Now, one possible alternative to this is expunge the desire for redemption altogether.  Albert Camus notes in his essay The Myth of Sisyphus, that the gods “… had thought with some reason that there is no more dreadful punishment than futile and hopeless labor.”  He establishes in this essay that meaningless labor is not the tragedy, but rather that knowledge that one’s labor is meaningless is tragic; and concludes that “[one] must imagine Sisyphus happy.” The metaphor of Sisyphus, though it overcomes the lack-of-redemption narrative, only serves to highlight the fact that work is a necessary-though-insufficient condition of thriving.  Of course it is important to imagine Sisyphus happy, but where the worker finds such happiness is just as important, as it can all too easily be misplaced, appropriated, or fetishized.  And so, the question returns to how does the worker find a way to expend his energies, i.e. spend his labor-time, on projects that are generative of thriving?

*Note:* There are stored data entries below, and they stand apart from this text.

- 11-methyl-dodecanoyl-ACP + H+ + Malonyl-[acyl-carrier protein] -> 13-methyl-3-oxo-tetra-decanoyl-ACP + acyl carrier protein + CO2 in the cytosol. 11-methyl-dodecanoyl-ACPmalonyl-[acyl-carrier-protein] C-acyltransferase (decarboxylating) (EC 2.3.1.41), encoded by DH44_RS18595 and DH44_RS18600.
- 13-methyl-3-oxo-tetra-decanoyl-ACP + H+ + NADPH <-> 13-methyl-3-hydroxy-tetra-decanoyl-ACP + NADP+ in the cytosol. 13-methyl-3-oxo-tetra-decanoyl-ACPNADP+ oxidoreductase (EC 1.1.1.100), encoded by DH44_RS13320.
- 13-methyl-3-hydroxy-tetra-decanoyl-ACP -> 13-methyl-trans-tetra-dec-2-enoyl-ACP + H2O in the cytosol. 13-methyl-3-hydroxy-tetra-decanoyl-ACP hydro-lyase (EC 4.2.1.59), no gene assigned.
- 13-methyl-trans-tetra-dec-2-enoyl-ACP + H+ + NADH -> 13-methyl-tetra-decanoyl-ACP + NAD+ in the cytosol. 13-methyl-trans-tetra-dec-2-enoyl-ACPNAD+ oxidoreductase (A-specific) (EC 1.3.1.9), encoded by DH44_RS11200.
- 13-methyl-tetra-decanoyl-ACP + H+ + Malonyl-[acyl-carrier protein] -> 15-methyl-3-oxo-hexa-decanoyl-ACP + acyl carrier protein + CO2 in the cytosol. 13-methyl-tetra-decanoyl-ACPmalonyl-[acyl-carrier-protein] C-acyltransferase (decarboxylating) (EC 2.3.1.41), encoded by DH44_RS18595 and DH44_RS18600.
- 15-methyl-3-oxo-hexa-decanoyl-ACP + H+ + NADPH <-> 15-methyl-3-hydroxy-hexa-decanoyl-ACP + NADP+ in the cytosol. 15-methyl-3-oxo-hexa-decanoyl-ACPNADP+ oxidoreductase (EC 1.1.1.100), encoded by DH44_RS13320.
- 15-methyl-3-hydroxy-hexa-decanoyl-ACP -> 15-methyl-trans-hexa-dec-2-enoyl-ACP + H2O in the cytosol. 15-methyl-3-hydroxy-hexa-decanoyl-ACP hydro-lyase (EC 4.2.1.59), no gene assigned.
- 15-methyl-trans-hexa-dec-2-enoyl-ACP + H+ + NADH -> 15-methyl-hexa-decanoyl-ACP + NAD+ in the cytosol. 15-methyl-trans-hexa-dec-2-enoyl-ACPNAD+ oxidoreductase (A-specific) (EC 1.3.1.9), encoded by DH44_RS11200.
- 2-methylbutanoyl-ACP,2-methylbutyryl-ACP + H+ + Malonyl-[acyl-carrier protein] -> 4-methyl-3-oxo-hexanoyl-ACP + acyl carrier protein + CO2 in the cytosol. 4-methyl-3-oxo-hexanoyl-ACPmalonyl-[acyl-carrier-protein] C-acyltransferase (decarboxylating) (EC 2.3.1.41), encoded by DH44_RS18600 and DH44_RS18595.
- 4-methyl-3-oxo-hexanoyl-ACP + H+ + NADPH <-> 4-methyl-3-hydroxy-hexanoyl-ACP + NADP+ in the cytosol. 4-methyl-3-oxo-hexanoyl-ACPNADP+ oxidoreductase (EC 1.1.1.100), encoded by DH44_RS13320.
- 4-methyl-3-hydroxy-hexanoyl-ACP -> 4-methyl-trans-hex-2-enoyl-ACP + H2O in the cytosol. 4-methyl-3-hydroxy-hexanoyl-ACP hydro-lyase (EC 4.2.1.59), no gene assigned.
- 4-methyl-trans-hex-2-enoyl-ACP + H+ + NADH -> 4-methyl-hexanoyl-ACP + NAD+ in the cytosol. 4-methyl-trans-hex-2-enoyl-ACPNAD+ oxidoreductase (A-specific) (EC 1.3.1.9), encoded by DH44_RS11200.
- 4-methyl-hexanoyl-ACP + H+ + Malonyl-[acyl-carrier protein] -> 6-methyl-3-oxo-octanoyl-ACP + acyl carrier protein + CO2 in the cytosol. 4-methyl-hexanoyl-ACPmalonyl-[acyl-carrier-protein] C-acyltransferase (decarboxylating) (EC 2.3.1.41), encoded by DH44_RS18595 and DH44_RS18600.
- 6-methyl-3-oxo-octanoyl-ACP + H+ + NADPH <-> 6-methyl-3-hydroxy-octanoyl-ACP + NADP+ in the cytosol. 6-methyl-3-oxo-octanoyl-ACPNADP+ oxidoreductase (EC 1.1.1.100), encoded by DH44_RS13320.
- 6-methyl-3-hydroxy-octanoyl-ACP -> 6-methyl-trans-oct-2-enoyl-ACP + H2O in the cytosol. 6-methyl-3-hydroxy-octanoyl-ACP hydro-lyase (EC 4.2.1.59), no gene assigned.
- 6-methyl-trans-oct-2-enoyl-ACP + H+ + NADH -> 6-methyl-octanoyl-ACP + NAD+ in the cytosol. 6-methyl-trans-oct-2-enoyl-ACPNAD+ oxidoreductase (A-specific) (EC 1.3.1.9), encoded by DH44_RS11200.
- 6-methyl-octanoyl-ACP + H+ + Malonyl-[acyl-carrier protein] -> 8-methyl-3-oxo-decanoyl-ACP + acyl carrier protein + CO2 in the cytosol. 6-methyl-octanoyl-ACPmalonyl-[acyl-carrier-protein] C-acyltransferase (decarboxylating) (EC 2.3.1.41), encoded by DH44_RS18600 and DH44_RS18595.
- 8-methyl-3-oxo-decanoyl-ACP + H+ + NADPH <-> 8-methyl-3-hydroxy-decanoyl-ACP + NADP+ in the cytosol. 8-methyl-3-oxo-decanoyl-ACPNADP+ oxidoreductase (EC 1.1.1.100), encoded by DH44_RS13320.
- 8-methyl-3-hydroxy-decanoyl-ACP -> 8-methyl-trans-dec-2-enoyl-ACP + H2O in the cytosol. 8-methyl-3-hydroxy-decanoyl-ACP hydro-lyase (EC 4.2.1.59), no gene assigned.
- 8-methyl-trans-dec-2-enoyl-ACP + H+ + NADH -> 8-methyl-decanoyl-ACP + NAD+ in the cytosol. 8-methyl-trans-dec-2-enoyl-ACPNAD+ oxidoreductase (A-specific) (EC 1.3.1.9), encoded by DH44_RS11200.
- 8-methyl-decanoyl-ACP + H+ + Malonyl-[acyl-carrier protein] -> 10-methyl-3-oxo-dodecanoyl-ACP + acyl carrier protein + CO2 in the cytosol. 8-methyl-decanoyl-ACPmalonyl-[acyl-carrier-protein] C-acyltransferase (decarboxylating) (EC 2.3.1.41), encoded by DH44_RS18600 and DH44_RS18595.
- 10-methyl-3-oxo-dodecanoyl-ACP + H+ + NADPH <-> 10-methyl-3-hydroxy-dodecanoyl-ACP + NADP+ in the cytosol. 10-methyl-3-oxo-dodecanoyl-ACPNADP+ oxidoreductase (EC 1.1.1.100), encoded by DH44_RS13320.
- 10-methyl-3-hydroxy-dodecanoyl-ACP -> 10-methyl-trans-dodec-2-enoyl-ACP + H2O in the cytosol. 10-methyl-3-hydroxy-dodecanoyl-ACP hydro-lyase (EC 4.2.1.59), no gene assigned.
- 10-methyl-trans-dodec-2-enoyl-ACP + H+ + NADH -> 10-methyl-dodecanoyl-ACP + NAD+ in the cytosol. 10-methyl-trans-dodec-2-enoyl-ACPNAD+ oxidoreductase (A-specific) (EC 1.3.1.9), encoded by DH44_RS11200.
- 10-methyl-dodecanoyl-ACP + H+ + Malonyl-[acyl-carrier protein] -> 12-methyl-3-oxo-tetra-decanoyl-ACP + acyl carrier protein + CO2 in the cytosol. 10-methyl-dodecanoyl-ACPmalonyl-[acyl-carrier-protein] C-acyltransferase (decarboxylating) (EC 2.3.1.41), encoded by DH44_RS18600 and DH44_RS18595.
- 12-methyl-3-oxo-tetra-decanoyl-ACP + H+ + NADPH <-> 12-methyl-3-hydroxy-tetra-decanoyl-ACP + NADP+ in the cytosol. 12-methyl-3-oxo-tetra-decanoyl-ACPNADP+ oxidoreductase (EC 1.1.1.100), encoded by DH44_RS13320.
- 12-methyl-3-hydroxy-tetra-decanoyl-ACP -> 12-methyl-trans-tetra-dec-2-enoyl-ACP + H2O in the cytosol. 12-methyl-3-hydroxy-tetra-decanoyl-ACP hydro-lyase (EC 4.2.1.59), no gene assigned.
- 12-methyl-trans-tetra-dec-2-enoyl-ACP + H+ + NADH -> 12-methyl-tetra-decanoyl-ACP + NAD+ in the cytosol. 12-methyl-trans-tetra-dec-2-enoyl-ACPNAD+ oxidoreductase (A-specific) (EC 1.3.1.9), encoded by DH44_RS11200.
- 12-methyl-tetra-decanoyl-ACP + H+ + Malonyl-[acyl-carrier protein] -> 14-methyl-3-oxo-hexa-decanoyl-ACP + acyl carrier protein + CO2 in the cytosol. 12-methyl-tetra-decanoyl-ACPmalonyl-[acyl-carrier-protein] C-acyltransferase (decarboxylating) (EC 2.3.1.41), encoded by DH44_RS18600 and DH44_RS18595.
- 14-methyl-3-oxo-hexa-decanoyl-ACP + H+ + NADPH <-> 14-methyl-3-hydroxy-hexa-decanoyl-ACP + NADP+ in the cytosol. 14-methyl-3-oxo-hexa-decanoyl-ACPNADP+ oxidoreductase (EC 1.1.1.100), encoded by DH44_RS13320.
- 14-methyl-3-hydroxy-hexa-decanoyl-ACP -> 14-methyl-trans-hexa-dec-2-enoyl-ACP + H2O in the cytosol. 14-methyl-3-hydroxy-hexa-decanoyl-ACP hydro-lyase (EC 4.2.1.59), no gene assigned.
- 14-methyl-trans-hexa-dec-2-enoyl-ACP + H+ + NADH -> 14-methyl-hexa-decanoyl-ACP + NAD+ in the cytosol. 14-methyl-trans-hexa-dec-2-enoyl-ACPNAD+ oxidoreductase (A-specific) (EC 1.3.1.9), encoded by DH44_RS11200.
- 10-methyl-trans-undec-2-enoyl-ACP + H+ + NADH -> 10-methyl-undecanoyl-ACP + NAD+ in the cytosol. 10-methyl-trans-undec-2-enoyl-ACPNAD+ oxidoreductase (A-specific) (EC 1.3.1.9), encoded by DH44_RS11200.
- 10-methyl-undecanoyl-ACP + H+ + Malonyl-[acyl-carrier protein] -> 12-methyl-3-oxo-tridecanoyl-ACP + acyl carrier protein + CO2 in the cytosol. 10-methyl-undecanoyl-ACPmalonyl-[acyl-carrier-protein] C-acyltransferase (decarboxylating) (EC 2.3.1.41), encoded by DH44_RS18595 and DH44_RS18600.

(Hint, the answer is neither simply wages, nor work-life balance – if you need to find a balance between work and life, it’s because there’s an underlying contradiction here, namely, one part of this equation is actually diminishing your capacity for thriving. I argue that seeking balance here is itself a contradiction to thriving, as the aim is not growth, but homeostasis)

This gets to the basis of my project, is it possible to overcome or disrupt the influence of the work-ethic in order to begin to move towards meaningful work? To be clear, this is not an attempt to redeem or save work under capitalism, but rather a putting forward of an alternative to post-work politics and anti-work imaginaries, and one which places an existential, counter-ethical demand on work’s meaningfulness. To this end, I’m going to raise the parallel strategies of making work strange and turning towards death. By making work an alien thing, referring to work as the potential product of labor-time, rather than as a commodity, fetish, or ethic, we may begin to see labor, toil, and work for what they are. And by turning towards death, by coming face to face with the anxiety of our own mortality, specifically the anxiety that ought to arise at the prospect of squandering one’s own life in futile labor, we may find a disruption strong enough to overcome the present (religious) faith in capitalism and the internalized work-ethic.